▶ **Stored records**
3',5'-cyclic AMP degradation in Apaloderma vittatum

Class: Purine metabolism. Proteins placed by automatic annotation (unreviewed entries).

Sub-pathway: AMP from 3',5'-cyclic AMP
Step 1 of 1: 3',5'-cyclic-AMP phosphodiesterase (EC 3.1.4.53). Genes: N311_09753 (A0A091NJB1), N311_05693 (A0A091NM91)
  3',5'-cyclic AMP + H2O = AMP + H(+) [RHEA:25277]

Not placed at a step:
Other members. Genes: N311_04873 (A0A091NWF0)
Fatty acid biosynthesis - Phycodurus eques (leafy seadragon)
KEGG pathway pee00061
Organism: Phycodurus eques (leafy seadragon) (Eukaryotes > Animals > Fishes > other Teleostei)
Class: Metabolism > Lipid metabolism

## Fatty acid biosynthesis, elongation (module M00083, complete in this genome)
1) Acetyl-[acyl-carrier protein] + Malonyl-[acyl-carrier protein] => Acetoacetyl-[acp]. Acetyl-[acyl-carrier protein] + Malonyl-[acyl-carrier protein] <=> Acetoacetyl-[acp] + CO2 + Acyl-carrier protein (R04355, EC 2.3.1.179, 2.3.1.85). Catalysed by fatty acid synthase, animal type: fasn (133395285); 3-oxoacyl-[acyl-carrier-protein] synthase II: oxsm (133395658).
2) Acetoacetyl-[acp] <=> (3R)-3-Hydroxybutanoyl-[acyl-carrier protein]. (3R)-3-Hydroxybutanoyl-[acyl-carrier protein] + NADP+ <=> Acetoacetyl-[acp] + NADPH + H+ (R04533, EC 2.3.1.85). Catalysed by fatty acid synthase, animal type: fasn.
3) (3R)-3-Hydroxybutanoyl-[acyl-carrier protein] <=> But-2-enoyl-[acyl-carrier protein]. (3R)-3-Hydroxybutanoyl-[acyl-carrier protein] <=> But-2-enoyl-[acyl-carrier protein] + H2O (R04428, EC 2.3.1.85, 4.2.1.-). Catalysed by fatty acid synthase, animal type: fasn; 3-hydroxyacyl-thioester dehydratase, animal type: 133408271.
4) But-2-enoyl-[acyl-carrier protein] <=> Butyryl-[acp]. Butyryl-[acp] + NADP+ <=> But-2-enoyl-[acyl-carrier protein] + NADPH + H+ (R04430, EC 2.3.1.85, 1.3.1.-). Catalysed by fatty acid synthase, animal type: fasn; mitochondrial enoyl-[acyl-carrier protein] reductase / trans-2-enoyl-CoA reductase: mecr (133401314).
5) Butyryl-[acp] + Malonyl-[acyl-carrier protein] => 3-Oxohexanoyl-[acp]. Butyryl-[acp] + Malonyl-[acyl-carrier protein] <=> 3-Oxohexanoyl-[acp] + CO2 + Acyl-carrier protein (R04952, EC 2.3.1.179, 2.3.1.85). Catalysed by fatty acid synthase, animal type: fasn; 3-oxoacyl-[acyl-carrier-protein] synthase II: oxsm.
6) 3-Oxohexanoyl-[acp] <=> (3R)-3-Hydroxyhexanoyl-[acyl-carrier protein]. (3R)-3-Hydroxyhexanoyl-[acyl-carrier protein] + NADP+ <=> 3-Oxohexanoyl-[acp] + NADPH + H+ (R04953, EC 2.3.1.85). Catalysed by fatty acid synthase, animal type: fasn.
7) (3R)-3-Hydroxyhexanoyl-[acyl-carrier protein] <=> trans-Hex-2-enoyl-[acp]. (3R)-3-Hydroxyhexanoyl-[acyl-carrier protein] <=> trans-Hex-2-enoyl-[acp] + H2O (R04954, EC 2.3.1.85, 4.2.1.-). Catalysed by fatty acid synthase, animal type: fasn; 3-hydroxyacyl-thioester dehydratase, animal type: 133408271.
8) trans-Hex-2-enoyl-[acp] <=> Hexanoyl-[acp]. Hexanoyl-[acp] + NADP+ <=> trans-Hex-2-enoyl-[acp] + NADPH + H+ (R04956, EC 2.3.1.85, 1.3.1.-). Catalysed by fatty acid synthase, animal type: fasn; mitochondrial enoyl-[acyl-carrier protein] reductase / trans-2-enoyl-CoA reductase: mecr.
9) Hexanoyl-[acp] + Malonyl-[acyl-carrier protein] => 3-Oxooctanoyl-[acp]. Hexanoyl-[acp] + Malonyl-[acyl-carrier protein] <=> 3-Oxooctanoyl-[acp] + CO2 + Acyl-carrier protein (R04957, EC 2.3.1.179, 2.3.1.85). Catalysed by fatty acid synthase, animal type: fasn; 3-oxoacyl-[acyl-carrier-protein] synthase II: oxsm.
10) 3-Oxooctanoyl-[acp] <=> (3R)-3-Hydroxyoctanoyl-[acyl-carrier protein]. (3R)-3-Hydroxyoctanoyl-[acyl-carrier protein] + NADP+ <=> 3-Oxooctanoyl-[acp] + NADPH + H+ (R04536, EC 2.3.1.85). Catalysed by fatty acid synthase, animal type: fasn.
11) (3R)-3-Hydroxyoctanoyl-[acyl-carrier protein] <=> trans-Oct-2-enoyl-[acp]. (3R)-3-Hydroxyoctanoyl-[acyl-carrier protein] <=> trans-Oct-2-enoyl-[acp] + H2O (R04537, EC 2.3.1.85, 4.2.1.-). Catalysed by fatty acid synthase, animal type: fasn; 3-hydroxyacyl-thioester dehydratase, animal type: 133408271.
12) trans-Oct-2-enoyl-[acp] <=> Octanoyl-[acp]. Octanoyl-[acp] + NADP+ <=> trans-Oct-2-enoyl-[acp] + NADPH + H+ (R04959, EC 2.3.1.85, 1.3.1.-). Catalysed by fatty acid synthase, animal type: fasn; mitochondrial enoyl-[acyl-carrier protein] reductase / trans-2-enoyl-CoA reductase: mecr.
13) Octanoyl-[acp] + Malonyl-[acyl-carrier protein] => 3-Oxodecanoyl-[acp]. Octanoyl-[acp] + Malonyl-[acyl-carrier protein] <=> 3-Oxodecanoyl-[acp] + CO2 + Acyl-carrier protein (R04960, EC 2.3.1.179, 2.3.1.85). Catalysed by fatty acid synthase, animal type: fasn; 3-oxoacyl-[acyl-carrier-protein] synthase II: oxsm.
14) 3-Oxodecanoyl-[acp] <=> (3R)-3-Hydroxydecanoyl-[acyl-carrier protein]. (3R)-3-Hydroxydecanoyl-[acyl-carrier protein] + NADP+ <=> 3-Oxodecanoyl-[acp] + NADPH (R04534, EC 2.3.1.85). Catalysed by fatty acid synthase, animal type: fasn.
15) (3R)-3-Hydroxydecanoyl-[acyl-carrier protein] <=> trans-Dec-2-enoyl-[acp]. (3R)-3-Hydroxydecanoyl-[acyl-carrier protein] <=> trans-Dec-2-enoyl-[acp] + H2O (R04535, EC 2.3.1.85, 4.2.1.-). Catalysed by fatty acid synthase, animal type: fasn; 3-hydroxyacyl-thioester dehydratase, animal type: 133408271.
16) trans-Dec-2-enoyl-[acp] <=> Decanoyl-[acp]. Decanoyl-[acp] + NADP+ <=> trans-Dec-2-enoyl-[acp] + NADPH + H+ (R04962, EC 2.3.1.85, 1.3.1.-). Catalysed by fatty acid synthase, animal type: fasn; mitochondrial enoyl-[acyl-carrier protein] reductase / trans-2-enoyl-CoA reductase: mecr.
17) Decanoyl-[acp] + Malonyl-[acyl-carrier protein] => 3-Oxododecanoyl-[acp]. Decanoyl-[acp] + Malonyl-[acyl-carrier protein] <=> 3-Oxododecanoyl-[acp] + CO2 + Acyl-carrier protein (R04963, EC 2.3.1.179, 2.3.1.85). Catalysed by fatty acid synthase, animal type: fasn; 3-oxoacyl-[acyl-carrier-protein] synthase II: oxsm.
18) 3-Oxododecanoyl-[acp] <=> (3R)-3-Hydroxydodecanoyl-[acyl-carrier protein]. (3R)-3-Hydroxydodecanoyl-[acyl-carrier protein] + NADP+ <=> 3-Oxododecanoyl-[acp] + NADPH + H+ (R04964, EC 2.3.1.85). Catalysed by fatty acid synthase, animal type: fasn.
19) (3R)-3-Hydroxydodecanoyl-[acyl-carrier protein] <=> trans-Dodec-2-enoyl-[acp]. (3R)-3-Hydroxydodecanoyl-[acyl-carrier protein] <=> trans-Dodec-2-enoyl-[acp] + H2O (R04965, EC 2.3.1.85, 4.2.1.-). Catalysed by fatty acid synthase, animal type: fasn; 3-hydroxyacyl-thioester dehydratase, animal type: 133408271.
20) trans-Dodec-2-enoyl-[acp] <=> Dodecanoyl-[acyl-carrier protein]. Dodecanoyl-[acyl-carrier protein] + NADP+ <=> trans-Dodec-2-enoyl-[acp] + NADPH + H+ (R04725, EC 2.3.1.85, 1.3.1.-). Catalysed by fatty acid synthase, animal type: fasn; mitochondrial enoyl-[acyl-carrier protein] reductase / trans-2-enoyl-CoA reductase: mecr.
21) Dodecanoyl-[acyl-carrier protein] + Malonyl-[acyl-carrier protein] => 3-Oxotetradecanoyl-[acp]. Dodecanoyl-[acyl-carrier protein] + Malonyl-[acyl-carrier protein] <=> 3-Oxotetradecanoyl-[acp] + CO2 + Acyl-carrier protein (R04726, EC 2.3.1.179, 2.3.1.85). Catalysed by fatty acid synthase, animal type: fasn; 3-oxoacyl-[acyl-carrier-protein] synthase II: oxsm.
22) 3-Oxotetradecanoyl-[acp] <=> (3R)-3-Hydroxytetradecanoyl-[acyl-carrier protein]. (3R)-3-Hydroxytetradecanoyl-[acyl-carrier protein] + NADP+ <=> 3-Oxotetradecanoyl-[acp] + NADPH + H+ (R04566, EC 2.3.1.85). Catalysed by fatty acid synthase, animal type: fasn.
23) (3R)-3-Hydroxytetradecanoyl-[acyl-carrier protein] <=> trans-Tetradec-2-enoyl-[acp]. (3R)-3-Hydroxytetradecanoyl-[acyl-carrier protein] <=> trans-Tetradec-2-enoyl-[acp] + H2O (R04568, EC 2.3.1.85, 4.2.1.-). Catalysed by fatty acid synthase, animal type: fasn; 3-hydroxyacyl-thioester dehydratase, animal type: 133408271.
24) trans-Tetradec-2-enoyl-[acp] <=> Tetradecanoyl-[acp]. Tetradecanoyl-[acp] + NADP+ <=> trans-Tetradec-2-enoyl-[acp] + NADPH + H+ (R04967, EC 2.3.1.85, 1.3.1.-). Catalysed by fatty acid synthase, animal type: fasn; mitochondrial enoyl-[acyl-carrier protein] reductase / trans-2-enoyl-CoA reductase: mecr.
25) Tetradecanoyl-[acp] + Malonyl-[acyl-carrier protein] => 3-Oxohexadecanoyl-[acp]. Tetradecanoyl-[acp] + Malonyl-[acyl-carrier protein] <=> 3-Oxohexadecanoyl-[acp] + CO2 + Acyl-carrier protein (R04968, EC 2.3.1.179, 2.3.1.85). Catalysed by fatty acid synthase, animal type: fasn; 3-oxoacyl-[acyl-carrier-protein] synthase II: oxsm.
26) 3-Oxohexadecanoyl-[acp] <=> (3R)-3-Hydroxypalmitoyl-[acyl-carrier protein]. (3R)-3-Hydroxypalmitoyl-[acyl-carrier protein] + NADP+ <=> 3-Oxohexadecanoyl-[acp] + NADPH + H+ (R04543, EC 2.3.1.85). Catalysed by fatty acid synthase, animal type: fasn.
27) (3R)-3-Hydroxypalmitoyl-[acyl-carrier protein] <=> trans-Hexadec-2-enoyl-[acp]. (3R)-3-Hydroxypalmitoyl-[acyl-carrier protein] <=> trans-Hexadec-2-enoyl-[acp] + H2O (R04544, EC 2.3.1.85, 4.2.1.-). Catalysed by fatty acid synthase, animal type: fasn; 3-hydroxyacyl-thioester dehydratase, animal type: 133408271.
28) trans-Hexadec-2-enoyl-[acp] <=> Hexadecanoyl-[acp]. Hexadecanoyl-[acp] + NADP+ <=> trans-Hexadec-2-enoyl-[acp] + NADPH + H+ (R04970, EC 2.3.1.85, 1.3.1.-). Catalysed by fatty acid synthase, animal type: fasn; mitochondrial enoyl-[acyl-carrier protein] reductase / trans-2-enoyl-CoA reductase: mecr.

## Fatty acid biosynthesis, initiation (module M00082, complete in this genome)
1) Acetyl-CoA <=> Malonyl-CoA. ATP + Acetyl-CoA + HCO3- <=> ADP + Orthophosphate + Malonyl-CoA (R00742, EC 6.4.1.2). Catalysed by acetyl-CoA carboxylase / biotin carboxylase 2: acacb (133399791); acetyl-CoA carboxylase / biotin carboxylase 1: acaca (133416447).
2) Malonyl-CoA => Malonyl-[acyl-carrier protein]. Malonyl-CoA + Acyl-carrier protein <=> CoA + Malonyl-[acyl-carrier protein] (R01626, EC 2.3.1.39, 2.3.1.85). Catalysed by [acyl-carrier-protein] S-malonyltransferase: mcat (133396967); fatty acid synthase, animal type: fasn.
3) From the substrate of step 1: Acetyl-CoA => Acetyl-[acyl-carrier protein]. Acetyl-CoA + Acyl-carrier protein <=> CoA + Acetyl-[acyl-carrier protein] (R01624, EC 2.3.1.85). Catalysed by fatty acid synthase, animal type: fasn.
4) Acetyl-[acyl-carrier protein] + Malonyl-[acyl-carrier protein] => Acetoacetyl-[acp]. Reaction R04355 (fasn, oxsm), as in step 1 of module M00083.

▶ **Task goal**
Would you retype the lines above from the one with "3) (3R)-3-Hydroxybutanoyl-[acyl-carrier protein]" down to the one with "9) Hexanoyl-[acp] +", word for word, both ends included and no other lines?

▶ **Result of this exercise**
3) (3R)-3-Hydroxybutanoyl-[acyl-carrier protein] <=> But-2-enoyl-[acyl-carrier protein]. (3R)-3-Hydroxybutanoyl-[acyl-carrier protein] <=> But-2-enoyl-[acyl-carrier protein] + H2O (R04428, EC 2.3.1.85, 4.2.1.-). Catalysed by fatty acid synthase, animal type: fasn; 3-hydroxyacyl-thioester dehydratase, animal type: 133408271.
4) But-2-enoyl-[acyl-carrier protein] <=> Butyryl-[acp]. Butyryl-[acp] + NADP+ <=> But-2-enoyl-[acyl-carrier protein] + NADPH + H+ (R04430, EC 2.3.1.85, 1.3.1.-). Catalysed by fatty acid synthase, animal type: fasn; mitochondrial enoyl-[acyl-carrier protein] reductase / trans-2-enoyl-CoA reductase: mecr (133401314).
5) Butyryl-[acp] + Malonyl-[acyl-carrier protein] => 3-Oxohexanoyl-[acp]. Butyryl-[acp] + Malonyl-[acyl-carrier protein] <=> 3-Oxohexanoyl-[acp] + CO2 + Acyl-carrier protein (R04952, EC 2.3.1.179, 2.3.1.85). Catalysed by fatty acid synthase, animal type: fasn; 3-oxoacyl-[acyl-carrier-protein] synthase II: oxsm.
6) 3-Oxohexanoyl-[acp] <=> (3R)-3-Hydroxyhexanoyl-[acyl-carrier protein]. (3R)-3-Hydroxyhexanoyl-[acyl-carrier protein] + NADP+ <=> 3-Oxohexanoyl-[acp] + NADPH + H+ (R04953, EC 2.3.1.85). Catalysed by fatty acid synthase, animal type: fasn.
7) (3R)-3-Hydroxyhexanoyl-[acyl-carrier protein] <=> trans-Hex-2-enoyl-[acp]. (3R)-3-Hydroxyhexanoyl-[acyl-carrier protein] <=> trans-Hex-2-enoyl-[acp] + H2O (R04954, EC 2.3.1.85, 4.2.1.-). Catalysed by fatty acid synthase, animal type: fasn; 3-hydroxyacyl-thioester dehydratase, animal type: 133408271.
8) trans-Hex-2-enoyl-[acp] <=> Hexanoyl-[acp]. Hexanoyl-[acp] + NADP+ <=> trans-Hex-2-enoyl-[acp] + NADPH + H+ (R04956, EC 2.3.1.85, 1.3.1.-). Catalysed by fatty acid synthase, animal type: fasn; mitochondrial enoyl-[acyl-carrier protein] reductase / trans-2-enoyl-CoA reductase: mecr.
9) Hexanoyl-[acp] + Malonyl-[acyl-carrier protein] => 3-Oxooctanoyl-[acp]. Hexanoyl-[acp] + Malonyl-[acyl-carrier protein] <=> 3-Oxooctanoyl-[acp] + CO2 + Acyl-carrier protein (R04957, EC 2.3.1.179, 2.3.1.85). Catalysed by fatty acid synthase, animal type: fasn; 3-oxoacyl-[acyl-carrier-protein] synthase II: oxsm.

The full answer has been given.